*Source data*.
══════

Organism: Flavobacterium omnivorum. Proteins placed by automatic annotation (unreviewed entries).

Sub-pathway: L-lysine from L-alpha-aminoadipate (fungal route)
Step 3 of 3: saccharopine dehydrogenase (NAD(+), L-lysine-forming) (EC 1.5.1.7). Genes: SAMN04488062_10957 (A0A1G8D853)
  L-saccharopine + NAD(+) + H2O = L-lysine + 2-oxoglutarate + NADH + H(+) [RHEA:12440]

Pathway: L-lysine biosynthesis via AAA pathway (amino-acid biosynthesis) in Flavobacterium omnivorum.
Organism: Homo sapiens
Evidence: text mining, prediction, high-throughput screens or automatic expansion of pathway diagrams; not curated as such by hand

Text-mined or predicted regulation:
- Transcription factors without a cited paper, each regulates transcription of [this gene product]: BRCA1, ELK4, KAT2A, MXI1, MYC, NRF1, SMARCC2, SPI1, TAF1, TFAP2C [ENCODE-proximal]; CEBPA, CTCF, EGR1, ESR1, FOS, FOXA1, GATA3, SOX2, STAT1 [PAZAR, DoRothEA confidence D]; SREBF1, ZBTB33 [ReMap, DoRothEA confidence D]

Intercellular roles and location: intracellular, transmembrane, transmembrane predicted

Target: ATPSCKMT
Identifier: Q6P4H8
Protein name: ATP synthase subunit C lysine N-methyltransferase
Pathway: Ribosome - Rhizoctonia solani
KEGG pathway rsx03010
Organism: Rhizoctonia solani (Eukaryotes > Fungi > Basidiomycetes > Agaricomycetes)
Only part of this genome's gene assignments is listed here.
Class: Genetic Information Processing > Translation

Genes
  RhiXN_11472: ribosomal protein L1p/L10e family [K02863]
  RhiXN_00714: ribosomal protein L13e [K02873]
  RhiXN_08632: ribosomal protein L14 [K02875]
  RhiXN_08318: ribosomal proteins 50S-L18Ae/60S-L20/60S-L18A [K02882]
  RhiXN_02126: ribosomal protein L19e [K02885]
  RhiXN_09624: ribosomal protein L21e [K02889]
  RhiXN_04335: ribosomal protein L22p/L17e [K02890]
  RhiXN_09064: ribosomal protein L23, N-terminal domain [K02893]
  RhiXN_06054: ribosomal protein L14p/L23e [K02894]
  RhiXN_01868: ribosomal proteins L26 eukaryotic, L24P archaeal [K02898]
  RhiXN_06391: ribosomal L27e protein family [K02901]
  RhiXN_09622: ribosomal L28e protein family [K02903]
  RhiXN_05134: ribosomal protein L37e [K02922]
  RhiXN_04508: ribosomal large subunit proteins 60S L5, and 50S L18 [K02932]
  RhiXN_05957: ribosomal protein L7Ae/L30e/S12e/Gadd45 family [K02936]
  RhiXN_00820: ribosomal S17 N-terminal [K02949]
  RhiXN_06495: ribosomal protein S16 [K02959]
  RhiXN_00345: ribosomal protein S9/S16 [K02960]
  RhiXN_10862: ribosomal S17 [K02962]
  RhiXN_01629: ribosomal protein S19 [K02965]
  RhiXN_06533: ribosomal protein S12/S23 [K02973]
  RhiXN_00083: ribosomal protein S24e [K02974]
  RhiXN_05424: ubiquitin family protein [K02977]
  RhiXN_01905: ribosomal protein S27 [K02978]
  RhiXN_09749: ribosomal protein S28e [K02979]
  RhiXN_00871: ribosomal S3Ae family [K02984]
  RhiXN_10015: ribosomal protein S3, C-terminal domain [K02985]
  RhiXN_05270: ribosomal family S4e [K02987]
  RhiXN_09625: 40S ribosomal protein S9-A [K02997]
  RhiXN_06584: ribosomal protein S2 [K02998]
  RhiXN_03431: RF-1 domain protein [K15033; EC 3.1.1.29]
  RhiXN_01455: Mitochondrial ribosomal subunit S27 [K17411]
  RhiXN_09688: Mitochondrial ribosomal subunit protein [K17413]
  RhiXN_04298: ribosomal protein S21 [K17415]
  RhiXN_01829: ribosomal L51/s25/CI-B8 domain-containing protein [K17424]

══════

*WHAT YOU SHOULD DO*.
Make a faithful copy of every record above.

*ANSWER TO THE EXERCISE*.
Organism: Flavobacterium omnivorum. Proteins placed by automatic annotation (unreviewed entries).

Sub-pathway: L-lysine from L-alpha-aminoadipate (fungal route)
Step 3 of 3: saccharopine dehydrogenase (NAD(+), L-lysine-forming) (EC 1.5.1.7). Genes: SAMN04488062_10957 (A0A1G8D853)
  L-saccharopine + NAD(+) + H2O = L-lysine + 2-oxoglutarate + NADH + H(+) [RHEA:12440]

Pathway: L-lysine biosynthesis via AAA pathway (amino-acid biosynthesis) in Flavobacterium omnivorum.
Organism: Homo sapiens
Evidence: text mining, prediction, high-throughput screens or automatic expansion of pathway diagrams; not curated as such by hand

Text-mined or predicted regulation:
- Transcription factors without a cited paper, each regulates transcription of [this gene product]: BRCA1, ELK4, KAT2A, MXI1, MYC, NRF1, SMARCC2, SPI1, TAF1, TFAP2C [ENCODE-proximal]; CEBPA, CTCF, EGR1, ESR1, FOS, FOXA1, GATA3, SOX2, STAT1 [PAZAR, DoRothEA confidence D]; SREBF1, ZBTB33 [ReMap, DoRothEA confidence D]

Intercellular roles and location: intracellular, transmembrane, transmembrane predicted

Target: ATPSCKMT
Identifier: Q6P4H8
Protein name: ATP synthase subunit C lysine N-methyltransferase
Pathway: Ribosome - Rhizoctonia solani
KEGG pathway rsx03010
Organism: Rhizoctonia solani (Eukaryotes > Fungi > Basidiomycetes > Agaricomycetes)
Only part of this genome's gene assignments is listed here.
Class: Genetic Information Processing > Translation

Genes
  RhiXN_11472: ribosomal protein L1p/L10e family [K02863]
  RhiXN_00714: ribosomal protein L13e [K02873]
  RhiXN_08632: ribosomal protein L14 [K02875]
  RhiXN_08318: ribosomal proteins 50S-L18Ae/60S-L20/60S-L18A [K02882]
  RhiXN_02126: ribosomal protein L19e [K02885]
  RhiXN_09624: ribosomal protein L21e [K02889]
  RhiXN_04335: ribosomal protein L22p/L17e [K02890]
  RhiXN_09064: ribosomal protein L23, N-terminal domain [K02893]
  RhiXN_06054: ribosomal protein L14p/L23e [K02894]
  RhiXN_01868: ribosomal proteins L26 eukaryotic, L24P archaeal [K02898]
  RhiXN_06391: ribosomal L27e protein family [K02901]
  RhiXN_09622: ribosomal L28e protein family [K02903]
  RhiXN_05134: ribosomal protein L37e [K02922]
  RhiXN_04508: ribosomal large subunit proteins 60S L5, and 50S L18 [K02932]
  RhiXN_05957: ribosomal protein L7Ae/L30e/S12e/Gadd45 family [K02936]
  RhiXN_00820: ribosomal S17 N-terminal [K02949]
  RhiXN_06495: ribosomal protein S16 [K02959]
  RhiXN_00345: ribosomal protein S9/S16 [K02960]
  RhiXN_10862: ribosomal S17 [K02962]
  RhiXN_01629: ribosomal protein S19 [K02965]
  RhiXN_06533: ribosomal protein S12/S23 [K02973]
  RhiXN_00083: ribosomal protein S24e [K02974]
  RhiXN_05424: ubiquitin family protein [K02977]
  RhiXN_01905: ribosomal protein S27 [K02978]
  RhiXN_09749: ribosomal protein S28e [K02979]
  RhiXN_00871: ribosomal S3Ae family [K02984]
  RhiXN_10015: ribosomal protein S3, C-terminal domain [K02985]
  RhiXN_05270: ribosomal family S4e [K02987]
  RhiXN_09625: 40S ribosomal protein S9-A [K02997]
  RhiXN_06584: ribosomal protein S2 [K02998]
  RhiXN_03431: RF-1 domain protein [K15033; EC 3.1.1.29]
  RhiXN_01455: Mitochondrial ribosomal subunit S27 [K17411]
  RhiXN_09688: Mitochondrial ribosomal subunit protein [K17413]
  RhiXN_04298: ribosomal protein S21 [K17415]
  RhiXN_01829: ribosomal L51/s25/CI-B8 domain-containing protein [K17424]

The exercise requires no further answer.